**Task brief**
Check each line of the entries below for the string "with"; copy every line where it appears.

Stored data
Gene lists read by software from the paper's tables and supplementary files (Rummagene). Names were converted to human gene symbols, whatever the organism studied; row order is not kept.

Genes (10): F7, F3, F11, F8, F5, F10, F2, F12, F9, ATP5PF
Column: ijn-11-1475.nxml--Formulation
Caption: SUVs in PBS at a pH of 6.4 followed by further treatment with Triton-X-100 (**Table 3**)  Calculation for % EE of Tramadol HCl in different formulationsF1F2F3F4F5F6F7F8F9F10F11F12

Paper: PMC4833371
Column: 41598_2020_Article_59163.nxml--Down-regulated_by_6_mGy_h_and_20_mGy_h
Caption: growth factors FGF2/9, matrix metallopeptidases (MMPs) and collagens) were augmented in chronically-irradiated cells (Table **4**)  SASP transcript changes with chronic radiationIL-6FGF2FGF9IGFBP5MMP1MMP2MMP3MMP11MMP14TIMP1TIMP2TIMP3SERPINE1CTSBCTSDFN1COL2A1COL13A1COL4A2COL11A1COL8A1COL4A3BPCOL6A2COL6A3COL3A1COL1A2COL21A1COL14A1COL4A4LBRTMPOLMNB1LAMB1LMNB2LAMA2LMNALAMA5LAMB2LAMA4LAMA1LAMC1
Genes (20): BTG2, CCN1, CCN2, CCNA2, CENPE, CENPU, DDB2, DDIT4, EGR1, FCGBP, HMOX1, IL6, KIF11, KIF20A, PAPPA, PPP1R3C, PSG2, PTGS2, SPATA18, TOP2A

Column: 41598_2020_Article_59163.nxml--Unnamed_0
Genes (41): CERT1, COL11A1, COL13A1, COL14A1, COL1A2, COL21A1, COL2A1, COL3A1, COL4A2, COL4A4, COL6A2, COL6A3, COL8A1, CTSB, CTSD, FGF2, FGF9, FN1, IGFBP5, IL6, LAMA1, LAMA2, LAMA4, LAMA5, LAMB1, LAMB2, LAMC1, LBR, LMNA, LMNB1, LMNB2, MMP1, MMP11, MMP14, MMP2, MMP3, SERPINE1, TIMP1, TIMP2, TIMP3, TMPO
Gene lists read by software from the paper's tables and supplementary files (Rummagene). Names were converted to human gene symbols, whatever the organism studied; row order is not kept.

Genes (14): PAX4, HNF1B, HNF4A, HNF1A, NEUROD1, KCNJ11, ABCC8, KLF11, PDX1, INS, APPL1, CEL, BLK, GCK
Column: jpm-12-01762.nxml--Gene_Symbol
Caption: The genetic mutations, diabetic phenotypes, and treatments related to MODY1–14 subtypes are summarized in **Table 1**  Genetic mutations and clinical significance in MODY subtypesHNF4AGCKHNF1APDX1HNF1BNEUROD1KLF11CELPAX4INSBLKABCC8KCNJ11APPL1

Paper: PMC9697644
Paper: PMC5259947
Source: Rummagene, which extracts columns of genes from supplementary tables. Genes are given as human symbols even where the study used another organism, and not in the table's order.

Column: 13045_2017_400_MOESM1_ESM.docx-0-Primer_name
Genes (9): CCNE1 GAPDH CCND2 CDK4 DOT1L CDK2 CCND3 CCND1 CDK6
Genes (1331): CYCS GLOD4 ATG3 NSF STT3A PRAF2 SNX5 DUS3L NAA35 CPEB4 HARS1 PRRT2 XPO5 PHB1 RBBP9 PPP2R1A NSD1 PSMD3 PRDX2 PDS5A KIF5C SH2D5 ARCN1 PGAM1 NUDT3 NEFL TMX1 CALM2 BRSK1 TNPO1 VAMP3 TMEM35A ILF2 ERVMER34-1 AP3D1 MCCC1 ADCY3 TNIK FLII ACAD9 GRIA3 BRAP SCRN1 HCN2 ACSL6 PPM1G OXSR1 HSPB8 P4HB CHD4 RAN HDAC6 SNX1 HPRT1 PDE2A NOMO1 GRM1 HRH1 SGSM1 NUB1 PREB GRHPR SF3B1 RAB7A SRP68 SARM1 ACSL1 NOS1 FBXO2 MIF PREX1 ALDH2 PRDX3 XPOT VCL MFSD6 EHD3 RTN1 NDRG2 OAT MARK1 KCND3 DLG4 TIGAR SAE1 ACSL4 BIRC6 VPS53 RAB3A BTAF1 GRM7 ABCD3 NPM1 SSRP1 CYB5A LSS VDAC1 ABCA9 RBM15 PHPT1 TEN1 NEFH PDPR PRPS1 RHEB SYT7 MOG RGS11 FLNB PPME1 RIMS1 GNL1 PABPC1 DOCK1 WDR7 SETD2 EIF3G SUMO1 TJP2 ERC2 MCTP1 HSPB1 NCLN GSTK1 KRT8 CNN3 NUP93 NME1 AP1B1 KMT2A TMX4 HIP1R APOE DOP1A HCFC1 GLYR1 ANXA1 PURA RAB21 BDH1 RAB1B NMT2 RIDA CKAP5 ZNFX1 LMF2 OPA3 ASAH1 TBK1 MFN2 SYK MT-CO2 ABCA5 ABR CPT1A ATP5PO AHCY LDHA ACAA1 MON2 GANAB UBE2O ATP6V0C PRMT1 MYL6 CSE1L RYR1 SACM1L RNFT2 HIP1 TGM2 DDOST MOBP ADIPOR1 HERC2 PTBP1 JAM3 DTD1 LAMB2 CAP1 MICU1 EIF1 HNRNPU RAB35 RP2 SON RHOG BBS7 VPS35 BCAS3 MAP2 SND1 FHL1 MYH14 AKTIP PTPA MYO6 SFXN1 CSRP1 DAD1 ALG3 CAMKV KCNA3 TIAM1 DCTN1 BCAS1 SOAT1 DHRS1 DDX1 GLRA1 RAB14 AP3S1 NME3 CKAP4 SMG1 TLCD4 ROCK2 IRS2 TTYH1 DOCK7 DIP2A SETD3 BLMH TNPO3 DKC1 DPM1 RAP1A STON2 SUN1 EPHB3 GRID1 WDR1 VPS8 FLOT1 ACAD8 CSDE1 NDC1 PLCG1 TMX2 ABCD2 MT3 GNA11 NID1 CUL1 TWF1 ABCB6 PPIB GRIA2 PTK2B GSTM1 KCNQ5 PPID UBA1 MYH9 CSN2 NCAM1 AVL9 ATAD1 PLPP3 VPS28 GRM4 BRAF PALD1 THY1 RAB18 ABCB9 GSK3B LRCH1 SYT2 DLG1 CLINT1 ZFP62 TTYH3 NTM DPP6 EEF2 RBBP6 DPP9 CYRIB PTK2 NIPA1 STUM LEMD3 SNF8 ALDOA PALM2AKAP2 ACTN2 TRPV2 ICMT VSX2 ADPRH CDIPT GAK MTMR9 RAB5C DDAH1 ACTB FAS SACS NACA RHOT2 CD82 ATP9A ABI1 CRIP2 DDX3X HEXB STT3B DGKI NDRG3 TIMM13 PGM1 VPS51 ADD1 HSDL2 ATP6V0A1 SLMAP PPIA ITM2B TMEM120A PSIP1 AGK KCNT1 EXOC7 DCLK2 WDR81 TADA2A HAGH VPS52 MECP2 TUSC3 LRBA EFR3B PLCE1 ACSS2 ATE1 EHBP1 HYOU1 EIF3H ACSF2 EIF3L FBLN5 SORBS3 EEF1B2 ACOT2 LMNB1 IPO9 STIM2 BROX SLC32A1 NPTXR PCCB NEO1 ZFP28 HNRNPK GRIK5 ANXA3 HADHA ENDOU HCCS PAQR9 MAPT XKR6 KCNA4 TMX3 PPP5C MAT2B HUWE1 RAB3C TIMM22 MYO9A SET CALB2 PALM SLC30A5 UBR3 CPLX1 STRAP ECI2 DMXL2 NRCAM SCD5 CALR SCAI EFHD2 AIP PYGB YIPF5 LETM1 XKR7 TSC1 DHX30 SMAP2 RAB5A PLCB1 PAFAH1B1 PPM1H MTF1 AHI1 SBNO1 MICU3 TBCD UQCRH TPPP3 FOXO3 PNKD MGST3 EDC4 RAP1GDS1 DIP2B LBR OLA1 DHX15 PLPP7 API5 LSAMP LRRC7 PPP6R3 F11R HDGF EIF3A NDRG1 RIGI SLC33A1 AP2A1 PPT1 SUGP2 BPNT1 ADPGK STAT3 RAB8A MYADM FGF1 VAT1L NFX1 ANXA2 DNPEP RGS7 ATP5MG CAV1 SULT4A1 THEM4 FLNC ZFP37 SRSF4 RPN1 NID2 TMED2 KCNC2 ADCY5 ABCG2 KIFBP PTPN2 MARK3 RTN4 EPB41 PMM1 SYN3 ABL2 PARP1 PDIA3 PDE1A GGT1 ACOX3 ERP44 BCAP31 FBXO41 ADCY6 COPG1 TPM4 ASAP2 ANXA6 PUF60 HNRNPL EMC1 ITIH5 DMXL1 GRB2 GPX4 PEG3 WDR47 SBF1 HINT1 MPI CDH11 CLIC5 MACF1 FARP1 JAM2 HNRNPC MTX1 ARFGEF1 STOM ACTN4 RUFY3 PHF5A UQCRC2 GDE1 ADCY1 SMC3 ACACA TECR UBR2 DOCK4 UNC80 SLC24A2 PLEC NFASC CALM1 GRIA1 AP2M1 NBEA NEK7 FNTB CDKL5 PLD1 TLN2 KCNH2 ACOT9 MYH4 LASP1 DRG1 HK2 MTMR1 CLIC4 MATR3 PPP1R3A UBE2M VDAC3 MAST1 RPL14 PDIA4 AP2S1 ACAT1 CNNM1 GFPT1 RBM39 USO1 MYO9B FXYD1 VCAM1 ATP5ME KCNQ3 KCNJ4 DLD ACADM ACE ESAM TANC1 FKBP4 VPS4B FABP5 DNM1L KIF5A CUL5 UQCRC1 EMC2 SCFD1 BCR TOP2B PDS5B GRID2 ABCA7 KYAT3 SCN1A OMP ACSL3 HHATL ARL8A CUL3 PJA1 LGI1 CRBN H1-0 MYH11 ABHD3 SLC30A9 ATXN10 ADRM1 ABHD6 HTT ANO8 GDAP1 DGKQ TOP3B EEF1D ASIC1 GTF2I AP2B1 RAB23 EPG5 ECI1 RYR2 ENPP6 TNPO2 ZZEF1 LXN CPSF1 OGA SZT2 OGT ITPR1 ARPC3 KCNN3 WDR59 NEDD4 DDC AHCTF1 SRR PRDX5 ETFA SMG8 NTRK2 CHD6 AP1G1 PCLO LACTB AMPD3 DHX9 PKP4 PDE1B SLC30A1 CBR1 NAA15 SPAG1 LDHB WDR37 AP3B2 HSPA9 IDE SMAD2 RIMS2 MINK1 MLC1 APOO ACOX1 CLIC1 ABCA3 JAGN1 PSME1 CDC42 NCBP1 WNK1 MTOR PSMD1 PREX2 ADCY2 AMPD2 BLTP1 ATP5PD MARK2 DHDH THOP1 VDAC2 NEK9 CPNE3 CCT6A ATOX1 PARL ARF1 CAP2 MAP1A WDFY3 MYO5A G6PD KALRN FAF2 SMIM1 CNOT1 EHD4 XDH APEX1 HNRNPD CCN6 PCBP3 GPM6A USP9X ABCE1 MAG CRYM NCKAP1 OXR1 TOMM40 ELP2 APEH DNMT1 CSN3 ABCA2 ACADL CLCC1 HNRNPF MT-ATP6 GSX1 UCHL1 HDHD2 DGKB S1PR1 UBE3C GSTP1 VAMP2 SLC1A4 MUC4 REEP1 KIF3A SMAP1 STK24 PALS2 UQCRB SAMM50 KLC1 ACOT6 ELMO2 ADCY8 GRIN1 RACK1 PTPRN PYGM RAB2A ALDOC MTCH1 EXOC2 ANK3 HYCC2 STIM1 TXNL1 RBP2 HACD2 DCTN2 LRP1 PPM1E BSN CALM3 RBM14 KCNC3 PLCL1 SYN1 EPS15 MTMR7 SNTA1 TFRC CERT1 ERMP1 ARPC2 LTN1 CARM1 SNX6 VAT1 ESYT2 EMC4 SYT1 CNOT9 DGKZ OPLAH HADHB CMPK2 RELCH RIC8A SMG7 PGP CTCF NIT2 AIFM1 SYNC SGPL1 XKR4 RMDN3 GNAZ GNAI1 PDIA6 PEA15 NF1 NEFM CNTN1 TKT UBA5 RPAP1 FSCN1 THOC2 MT-CO3 MAP6 YKT6 TPM1 ACLY GNAI2 IPO7 SF3B3 CTIF SUPT6H ICAM5 SLC43A2 RHOB SNX9 CYRIA BTBD8 UCHL3 TCEA1 GNA13 ACOT1 GFAP PPP1CA GMPPB OCRL ALDH5A1 TPP2 COPA BASP1 ACADS ARAP2 ALCAM PTPRS NCDN KCNH1 RCN2 AP3M2 DCTN4 GMFB RPN2 RER1 MGLL AHSA1 AP3M1 WDR20 UBR4 GRM8 UBR1 REEP5 DISP2 COX5B SDHB ABCB7 MAP4 ADCK1 LMAN2 CD81 GNAO1 DAAM2 KCNN2 WDR44 PEX5L AIG1 BPHL PHAF1 UBA3 RAB5B EIF3B CHD2 LPAR1 MT-CO1 TXNRD2 UNC79 EEA1 AP1M1 FADS1 MAPK8IP3 MPC2 BAZ1B PSMD6 CDC5L STK39 ACTN1 LRRK2 HMOX2 XRN2 CADM4 HID1 ACBD3 PTPRA SPTBN1 CHD8 KTN1 CADM3 XPR1 CHP1 CSPG5 ABCC4 MTMR6 PDCD4 GNAI3 TPPP AGAP2 DOCK9 XPO7 TRIM2 GANC SFXN3 SLC25A32 SVIL MYO1C COX5A SV2B ALG2 UBE3B CDC16 OSBP TLN1 CDC42BPA RPS4X TRIM28 SYNE2 PCBP2 IPO5 UBA6 MSMO1 IMPA1 SVOP CNR1 NUMA1 SRC PACS1 SYN2 UTP20 GRM3 SPAG9 GPRASP1 ECPAS TAPT1 ECH1 TMCC3 SIK3 MBP TRAP1 PCBP1 DDX42 PA2G4 KCND2 VCAN SV2C FOLR1 PGK1 POGZ AQP4 DDB1 SPCS2 PSMD8 RALA CUL9 DAO UBE4A WDR48 CNBP DPP3 NR3C1 COPB1 KIF5B WFS1 KCNA2 EXOC5 CD47 ADNP GRIA4 HPCA ANAPC5 CCNY AIDA GPD1L EHD1 ACTG1 ELP4 LIN7C UBE3A TRIO ELAVL1 COX20 KPNB1 MAP1B PGAP1 CDC37 BRSK2 ATCAY FMNL2 CEPT1 CENPV PRSS2 RASA3 MTA2 BIN1 UPF1 HACD3 ITCH KCNH7 SEC62 GCN1 PDK2 OPA1 DTD2 TRRAP RYR3 KIFAP3 STX1A RHOT1 PSMD4 ITPR2 PURB RIC8B MOB4 DHX29 GDPD1 GRM5 ERH GCNT4 RAB8B SUMO2 ELP1 SNX27 DLG2 GNAL TOMM34 DPP10 GFM1 NCALD GRK6 HOOK3 DHCR7 KIF2A ACAP2 SGTA CLDN1 ARPC4 CDC42BPB UBE2K NISCH FN1 KCNQ2 SYNE1 SPNS1 PPP1CB ADH5 PLCL2 TPT1 CLCN6 LRRD1 STX7 SCN2A WDR11 TTC7B NEGR1 ACOT7 NOP58 CLIP1 MPP2 MTMR2 CDK5 DAPK1 COX6C SEC63 COPS5 EEF1A1 MAL2 NLGN3 FKBP8 MTDH PHKG1 DMD PROM1 PHIP P2RY12 BRCC3 PSMD2 TSFM TRIM3 ADK RRAGC PARK7 IST1 GRIK4 MADD COPB2 STAM SQOR VPS29 RCC2 APBA2 CUL4A VPS16 ARF3 NAMPT TNS3 FDPS RELN SIRPA PTPRF ODR4 NCEH1 PLCD1 JAK1 CNP PLD2 CBX5 ZFR LAMC1 PTGR3 CAND1 NRDC GLTP PDXK MCCC2 CPLX2 AGO2 RTRAF ARFGEF2 XPO1 RTN3 EDNRB RFTN2 SRRM2 AGRN SFXN5 EIF3D PACS2 ABCF2 CPNE4 CTC1 ILF3 PAK1 PSME2 FRY RASA2 RTCB ABCF1 EIF3I RO60 CDS1 VPS50 PTPRD EFNB2 CCZ1 HK1 APC LIMS1 TRIP12 CPNE6 PPIG GLRX3 LMNA MTA1 FHL2 NIPBL FAIM2 GSTM5 HMGB1 MTCH2 NPTN RPTOR PCCA SLC44A2 VIPAS39 GPD2 ANXA5 QDPR SV2A MYH10 GNAQ ACOT4 PON2 NALCN DTNA SKP1 IGSF8 PPIP5K1 ZFX SYNJ1 ADCY9 PPM1B ARMC8 CLU EIF3C EIF3E CAPS2 BUB3 SDHA CUL4B GCSH GPHN PKN2 GNAS CDS2 STX1B IVD GRM2 ROBO2 RAC1 DERL1 MBOAT7 TSC2 LUZP1 CADM1 FLNA EEF1G COPS4 APOA2 SRPK2 VAMP1 NOP56 PREP CNDP2 RHOA PMM2 SMC1A OSBP2 EMD TENM4 FIS1 PPM1A CLMN PRDX1 WDR24 NGEF RAB10 VPS4A PTCD3 TOP1 PTGDS ZNF22 HM13 PHF24 TWF2 DDHD1 ATG2B ISYNA1 C6orf58 PEBP1 TEX2 TANC2 PRG4 SLK PHGDH ANK1 ATP4A REEP2 DOLK PSD3 CSPG4 CHPT1 CNNM2 RAP1B MYOF AAK1 AGAP3 BCAM OTUB1 SNAP91 RTP2 ERP29 SLC31A2 HEPH SCN8A ALG9 RAC3 SETD7 CYB5B RABL6 GPM6B AMPH PCID2 DHX36 SNX14 EPHA4 EIF2A RAB3B STRN3 GBP2 TSPAN2 ANK2 ELOC ATRX BLTP2 VPS25 DCAF8 PDE4A DDX5 PDK1 TUFM DDX6 TBL2 WDR54 COPS7A KIF1A UBE2N MYO1D PRDX6 HDAC1 ETNK1 ATP6V1F DCLK1 GBA2 EXOC4 ANXA4 CSNK2B DOCK3 SLC44A1 APOA1 ITSN1 NWD2 ARF4 HERC4 ITPR3 ARL6IP5 SELENOT DHX57 IDH3A HIBCH MYO1B SLC30A3 TYRP1 KCNA1 GPR37 DGKE FBXO22 NME2 KNG1 RRP12 AP2A2 PGM3 STIP1 ADD2 LIMS2 PI4KA NCAM2 CAPZB LYST CUL2 COPG2 PADI2 NUFIP2 AMFR TMOD2 GIT1 ITPKA CERS1 VPS11 WDR45B
Column: 41586_2025_9987_MOESM3_ESM.xlsx-1b-Unnamed_8
Paper: PMC11430885
Source: Rummagene, which extracts columns of genes from supplementary tables. Genes are given as human symbols even where the study used another organism, and not in the table's order.

Column: genes-15-01121.nxml-Table_1-Gene
Genes (10): ACOT11, C8G, CPT1C, FBP2, LPIN1, PLIN2, SCD5, SEC14L5, UCP3, UGP2

Column: genes-15-01121.nxml-Table_3-Sample; genes-15-01121.nxml-Table_4-Sample
Genes (6): C2, C3, C4A, C5, CD4, SLC25A5
Paper: PMC10215973
Source: Rummagene, which extracts columns of genes from supplementary tables. Genes are given as human symbols even where the study used another organism, and not in the table's order.

Column: LSA-2022-01695_TableS1.xlsx-1_Drosophila_Orthologs-Unnamed_1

**Answer for this exercise**
Caption: SUVs in PBS at a pH of 6.4 followed by further treatment with Triton-X-100 (**Table 3**)  Calculation for % EE of Tramadol HCl in different formulationsF1F2F3F4F5F6F7F8F9F10F11F12
Caption: growth factors FGF2/9, matrix metallopeptidases (MMPs) and collagens) were augmented in chronically-irradiated cells (Table **4**)  SASP transcript changes with chronic radiationIL-6FGF2FGF9IGFBP5MMP1MMP2MMP3MMP11MMP14TIMP1TIMP2TIMP3SERPINE1CTSBCTSDFN1COL2A1COL13A1COL4A2COL11A1COL8A1COL4A3BPCOL6A2COL6A3COL3A1COL1A2COL21A1COL14A1COL4A4LBRTMPOLMNB1LAMB1LMNB2LAMA2LMNALAMA5LAMB2LAMA4LAMA1LAMC1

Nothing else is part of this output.